IFATCA currently has provisional policy for SLOP, but it has become outdated with the latest changes to ICAO provisions and guidance; therefore, this paper will propose introducing new full policy regarding SLOP.
Introduction
1.1 With the advent of global navigation satellite systems (GNSS) and advanced flight management systems, the accuracy with which aircraft are navigated along their intended route has improved significantly. Today aircraft navigating using GNSS are often no further than their wingspan away from the published route centreline; therefore, aircraft that are operating along the same route are much more likely to laterally overlap one another. In the case of an operational error or blunder (such as an aircraft operating at a level not expected by the controller) aircraft on the same route could collide, with potentially catastrophic consequences.
1.2 Strategic lateral offset procedures (SLOP) provide a means of mitigating the collision risk arising from increased navigational accuracy. IFATCA has provisional policy on SLOP; however, the policy has become outdated and needs review in light of recent changes and anticipated developments.
Discussion
2.1 Background
2.1.1 Strategic lateral offset procedures (SLOP) were first proposed in ICAO State Letter AN 13/11.6- 00/96 dated 3 November 2000 and the global procedures have been under periodic development ever since. SLOP was first developed for use in the North Atlantic oceanic airspace and is intended to reduce the probability of lateral overlap due to increased navigation accuracy (ICAO 2016, p. 16-6). SLOP can also reduce the probability of wake turbulence encounters although its effectiveness in this regard depends on traffic disposition and atmospheric conditions.
2.1.2 SLOP achieves its goals by providing for aircraft to offset to the right of their route by any one of a number of pre-defined distances. The 16th edition of PANS-ATM effective 2016 makes provision for two methods of SLOP in en route airspace:
a) in airspace where the lateral separation minima or the spacing between route centrelines is ≥23 NM, aircraft may offset by any 0.1 NM increment up to 2 NM; and
b) in airspace where the lateral separation minima or the spacing between route centrelines is ≥6 NM and <23 NM aircraft may offset by any 0.1 NM increment up to 0.5 NM (ICAO 2016, p. 16-6).

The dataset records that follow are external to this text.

blankName (saracardoso/Metabolic_Models): Glycine, serine and threonine metabolism
Organism: Homo sapiens
63 reactions and 50 genes.

reaction | equation | compartment | EC | gene rule | PMID
MAR00457 | ATP + glycerate → 3-phospho-D-glycerate + ADP + H+ | cytosol | 2.7.1.31 | GLYCTK | 16753811, 216417, 2537226, 6252205
MAR03839 | 3-phospho-D-glycerate + NAD+ ⇌ 3-phosphonooxypyruvate + H+ + NADH | cytosol | 1.1.1.95 | PHGDH or UBAC2 | 14645240
MAR03841 | 3-phosphonooxypyruvate + glutamate ⇌ 3-phosphoserine + AKG | cytosol | 2.6.1.52 | PSAT1 | 12633500, 6089514
MAR03843 | 3-phosphoserine + H2O → Pi + serine | cytosol | 3.1.3.3 | VPS29 or PSPH | 4307821
MAR03845 | serine + THF ⇌ 5,10-methylene-THF + glycine + H2O | cytosol | 2.1.2.1 | SHMT1 | 10762066, 6821365, 8505317
MAR03901 | glycine + SAM → H+ + SAH + sarcosine | cytosol | 2.1.1.20 | GNMT | 9597750
MAR04700 | formaldehyde + H+ + NADPH + sarcosine ⇌ dimethylglycine + H2O + NADP+ | cytosol | 1.5.8.4 | PDPR or DMGDH | -
MAR04582 | arginine + glycine → guanidinoacetate + ornithine | cytosol | 2.1.4.1 | GATM | 15465786, 9148748 Closed in the default model.
MAR11555: Formation of Hexanoyl-Glycine | glycine + hexanoyl-CoA → CoA + H+ + Hexanoyl-Glycine | cytosol | 2.3.1.13 | GLYAT | 500826, 8283379, 22133302, 8725270 Closed in the default model.
MAR11562: Formation of Suberyl-Glycine | glycine + Suberyl Coenzyme A → CoA + H+ + Suberyl-Glycine | cytosol | 2.3.1.13 | GLYAT | 2775902, 947635 Closed in the default model.
MAR03883 | serine → H+ + NH3 + pyruvate | cytosol | 4.3.1.17, 4.3.1.19 | SDS or SDSL or SRR | 4433562 Closed in the default model.
MAR04198 | pyruvate + serine → alanine + hydroxypyruvate | cytosol | 2.6.1.51 | AGXT | 10347152, 6469715
MAR04200 | serine → dehydroalanine + H2O | cytosol | 4.3.1.17, 4.3.1.19 | SDS or SDSL or SRR | 4433562 Closed in the default model.
MAR03974 | dehydroalanine + H2O → H+ + NH3 + pyruvate | cytosol | 4.3.1.17, 4.3.1.19 | SDS or SDSL or SRR | 15618015, 4156834
MAR00460 | ATP + glycerate → 3-phospho-D-glycerate + ADP + H+ | mitochondria | 2.7.1.31 | GLYCTK | 16753811, 216417, 2537226, 6252205
MAR03750 | CoA + H+ + isobutyrylglycine → glycine + isobutyryl-CoA | mitochondria | 2.3.1.13 | GLYAT or GLYATL2 or GLYATL1 | 3707752 Closed in the default model.
MAR03771 | CoA + H+ + isovalerylglycine ⇌ glycine + isovaleryl-CoA | mitochondria | 2.3.1.13 | GLYAT or GLYATL2 or GLYATL1 | 3707752
MAR03782 | 2-methylbutyryl-CoA + glycine → 2-methylbutyrylglycine + CoA + H+ | mitochondria | 2.3.1.13 | GLYAT or GLYATL2 or GLYATL1 | 3707752 Closed in the default model.
MAR03847 | CoA + L-2-amino-3-oxobutanoic acid ⇌ acetyl-CoA + glycine | mitochondria | 2.3.1.29 | GCAT | -
MAR10357: Acetylation of Glycine | acetyl-CoA + glycine → CoA + H+ + Acetyl-Glycine | mitochondria | - | - | 24816252
MAR10403: Acetylation of Threonine | acetyl-CoA + threonine → CoA + H+ + Acetyl-Threonine | mitochondria | - | - | 24816252 Closed in the default model.
MAR10444: Acetylation of Homoserine | acetyl-CoA + homoserine → CoA + H+ + Acetylhomoserine | mitochondria | - | - | 24816252 Closed in the default model.
MAR03939 | 2-amino-3-oxoadipate + CoA ⇌ glycine + succinyl-CoA | mitochondria | 2.3.1.37 | ALAS1 or ALAS2 or CPNE7 | 7592562
MAR04742 | glycine + H+ + succinyl-CoA → 5-aminolevulinate + CO2 + CoA | mitochondria | 2.3.1.37 | ALAS1 or ALAS2 or CPNE7 | 7592562
MAR04792 | 5,10-methylene-THF + glycine + H2O ⇌ serine + THF | mitochondria | 2.1.2.1 | SHMT2 | 10762066, 6821365, 8505317
MAR08434 | S-aminomethyldihydrolipoamide + THF → 5,10-methylene-THF + dihydrolipoamide + H+ + NH3 | mitochondria | 1.8.1.4, 2.1.2.10 | DLD and GCSH and AMT and GLDC | - Closed in the default model.
MAR06409 | H+ + lipoamide + NADH ⇌ dihydrolipoamide + NAD+ | mitochondria | 1.8.1.4, 2.1.2.10 | DLD and GCSH and AMT and GLDC | 2643922
MAR08436 | S-aminomethyldihydrolipoylprotein + THF → 5,10-methylene-THF + dihydrolipoylprotein + H+ + NH3 | mitochondria | 1.8.1.4, 2.1.2.10 | DLD and GCSH and AMT and GLDC | - Closed in the default model.
MAR08433 | glycine + H+ + lipoamide → CO2 + S-aminomethyldihydrolipoamide | mitochondria | 1.8.1.4, 2.1.2.10 | DLD and GCSH and AMT and GLDC | - Closed in the default model.
MAR08435 | glycine + H+ + lipoylprotein → CO2 + S-aminomethyldihydrolipoylprotein | mitochondria | 1.4.4.2 | DLD and GCSH and AMT and GLDC | - Closed in the default model.
MAR11502: Formation of Propionyl-Glycine | glycine + propanoyl-CoA → CoA + H+ + Propionyl-Glycine | mitochondria | 2.3.1.13 | GLYAT | - Closed in the default model.
MAR11509: Formation of Tiglylglycine | glycine + tiglyl-CoA → CoA + H+ + Tiglyl Glycine | mitochondria | 2.3.1.13 | GLYAT | - Closed in the default model.
MAR03752 | FADH2 + methacrylyl-CoA ⇌ FAD + isobutyryl-CoA | mitochondria | 1.3.8.5 | ACADSB | -
MAR03772 | 3-methylcrotonoylglycine + CoA + H+ → 3-methylcrotonyl-CoA + glycine | mitochondria | 2.3.1.13 | GLYAT or GLYATL2 or GLYATL1 | 657530, 11406611 Closed in the default model.
MAR03770 | 3-methylcrotonyl-CoA + FADH2 → FAD + isovaleryl-CoA | mitochondria | 1.3.8.5 | ACADSB | - Closed in the default model.
MAR03784 | 2-methylbutyryl-CoA + FAD ⇌ FADH2 + tiglyl-CoA | mitochondria | 1.3.8.5 | ACADSB | -
MAR03849 | H2O + O2 + sarcosine → formaldehyde + glycine + H2O2 | peroxisome | 1.5.3.1, 1.5.99.1 | SARDH or PIPOX | - Closed in the default model.
MAR04789 | glycine + H2O + O2 → glyoxalate + H+ + H2O2 + NH3 | peroxisome | 1.4.3.3 | DAO | - Closed in the default model.
MAR04791 | alanine + glyoxalate → glycine + pyruvate | peroxisome | 2.6.1.44 | AGXT | - Closed in the default model.
MAR04467 | pyruvate + serine → alanine + hydroxypyruvate | peroxisome | 2.6.1.51 | AGXT | - Closed in the default model.
MAR03852 | aminoacetone + H2O + O2 → H+ + H2O2 + methylglyoxal + NH3 | cytosol | 1.4.3.21 | AOC3 | - Closed in the default model.
MAR03856 | H+ + methylglyoxal + NADH → D-lactaldehyde + NAD+ | cytosol | 1.1.1.79, 1.1.1.81 | GRHPR | -
MAR03860 | H+ + L-2-amino-3-oxobutanoic acid → aminoacetone + CO2 | mitochondria | - | - | -
MAR04199 | H2O + N-acetyl-L-alanine → acetate + alanine | cytosol | 3.5.1.14 | ABHD14A-ACY1 or ACY1 | 9518469 Closed in the default model.
MAR04584 | ATP + creatine ⇌ ADP + creatine-phosphate + H+ | cytosol | 2.7.3.2 | CKM or CKMT2 or CKB or CKMT1A or CKMT1B | -
MAR04696 | choline + NAD+ → betaine_aldehyde + H+ + NADH | cytosol | 1.1.99.1 | CHDH | -
MAR04697 | betaine_aldehyde + H2O + NAD+ → betaine + 2 H+ + NADH | cytosol | 1.2.1.8 | ALDH7A1 | 10505788, 7646513 Closed in the default model.
MAR04699 | betaine + homocysteine → dimethylglycine + methionine | cytosol | 2.1.1.5 | BHMT2 or BHMT | - Closed in the default model.
MAR04698 | betaine_aldehyde + H2O + NADP+ → betaine + 2 H+ + NADPH | cytosol | 1.2.1.8 | ALDH7A1 | 10505788, 7646513
MAR04788 | alanine + glyoxalate → glycine + pyruvate | mitochondria | 2.6.1.44 | AGXT2 or AGXT | -
MAR08437 | H+ + lipoylprotein + NADH → dihydrolipoylprotein + NAD+ | mitochondria | 1.8.1.4, 2.1.2.10 | DLD and GCSH and AMT and GLDC | - Closed in the default model.
MAR08439 | dimethylglycine + FAD + H2O → FADH2 + formaldehyde + sarcosine | mitochondria | 1.5.8.4 | DMGDH | - Closed in the default model.
MAR08441 | choline + FAD → betaine_aldehyde + FADH2 | mitochondria | 1.1.99.1 | CHDH | - Closed in the default model.
MAR08440 | betaine_aldehyde + H2O + NAD+ → betaine + 2 H+ + NADH | mitochondria | 1.2.1.8 | ALDH7A1 | - Closed in the default model.
MAR09718 | ATP + homoserine → ADP + H+ + O-phospho-L-homoserine | cytosol | 2.7.1.39 | - | -
MAR09486 | H2O + O-phospho-L-homoserine → Pi + threonine | cytosol | 4.2.3.1 | THNSL1 | -
MAR04284 | threonine → acetaldehyde + glycine | cytosol | - | - | - Closed in the default model.
MAR04348 | threonine → 2-oxobutyrate + H+ + NH3 | cytosol | 4.3.1.19 | SDS or SDSL | - Closed in the default model.
MAR08442 | 2-oxobutyrate + CoA + NAD+ → CO2 + NADH + propanoyl-CoA | cytosol | 1.2.7.2 | - | - Closed in the default model.
MAR05392 | 6 ATP + 6 glutamate + THF → 6 ADP + 6 H+ + 6 Pi + THF-hexaglutamate | cytosol | 6.3.2.17 | FPGS | 16859665, 2645826, 2695555, 7027025, 7142207
MAR05393 | 6 H2O + THF-hexaglutamate → 6 glutamate + THF | cytosol | 3.4.19.9 | GGH | 12909365, 16859665
MAR07702 | glyoxalate + H+ + NADPH ⇌ glycolate + NADP+ | cytosol | 1.1.1.79, 1.1.1.81 | GRHPR | -
MAR07703 | glycolate + O2 → glyoxalate + H2O2 | cytosol | 1.1.3.15 | HAO1 or HAO2 | - Closed in the default model.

2.1.3 The ICAO provisions will be updated in November 2020 to accommodate new space-based ADS-B and other separation minima. The updated provisions are expected to be as follows:
a) in airspace where the lateral separation minima or the spacing between route centrelines is ≥15 NM, aircraft may offset by any 0.1 NM increment up to 2 NM; and
b) in airspace where the lateral separation minima or the spacing between route centrelines is ≥6 NM and <15 NM aircraft may offset by any 0.1 NM increment up to 0.5 NM (ICAO 2019, p. 24).
(Figure 1a: ICAO SLOP provisions effective from 2016 and planned to be effective from 2020)
(Figure 1b: ICAO SLOP provisions effective from 2016 and planned to be effective from 2020)
(Figure 1c: ICAO SLOP provisions effective from 2016 and planned to be effective from 2020)
2.1.4 It is important to note that the ICAO SLOP provisions are only intended to prevent collisions between aircraft and are not intended to achieve separation minima. Controllers cannot use SLOP to achieve separation between aircraft.
2.2 The difference between route spacing and separation minima
2.2.1 ICAO provisions for SLOP are dependent on either the route spacing or the separation minimum that applies in the airspace, so it is important to understand the difference between the two terms and under what circumstances each may be the determinant of SLOP.
2.2.2 In airspace where air routes converge overhead navaids and waypoints like the spokes of a wheel, the spacing between routes is infinitely variable (see Figure 2) so it is the separation minimum applied between aircraft that determines if SLOP can be applied.
2.2.2.1 Example: Air routes in FIR A converge over a number of ground-based navigation aids while some area navigation routes criss-cross this structure, giving a constantly varying route spacing of between 0 and 100 NM; there is good surveillance coverage and the horizontal separation minimum is 5 NM. In this airspace the separation minimum is what determines the availability of SLOP: because the separation minimum is less than 6 NM, SLOP is not available.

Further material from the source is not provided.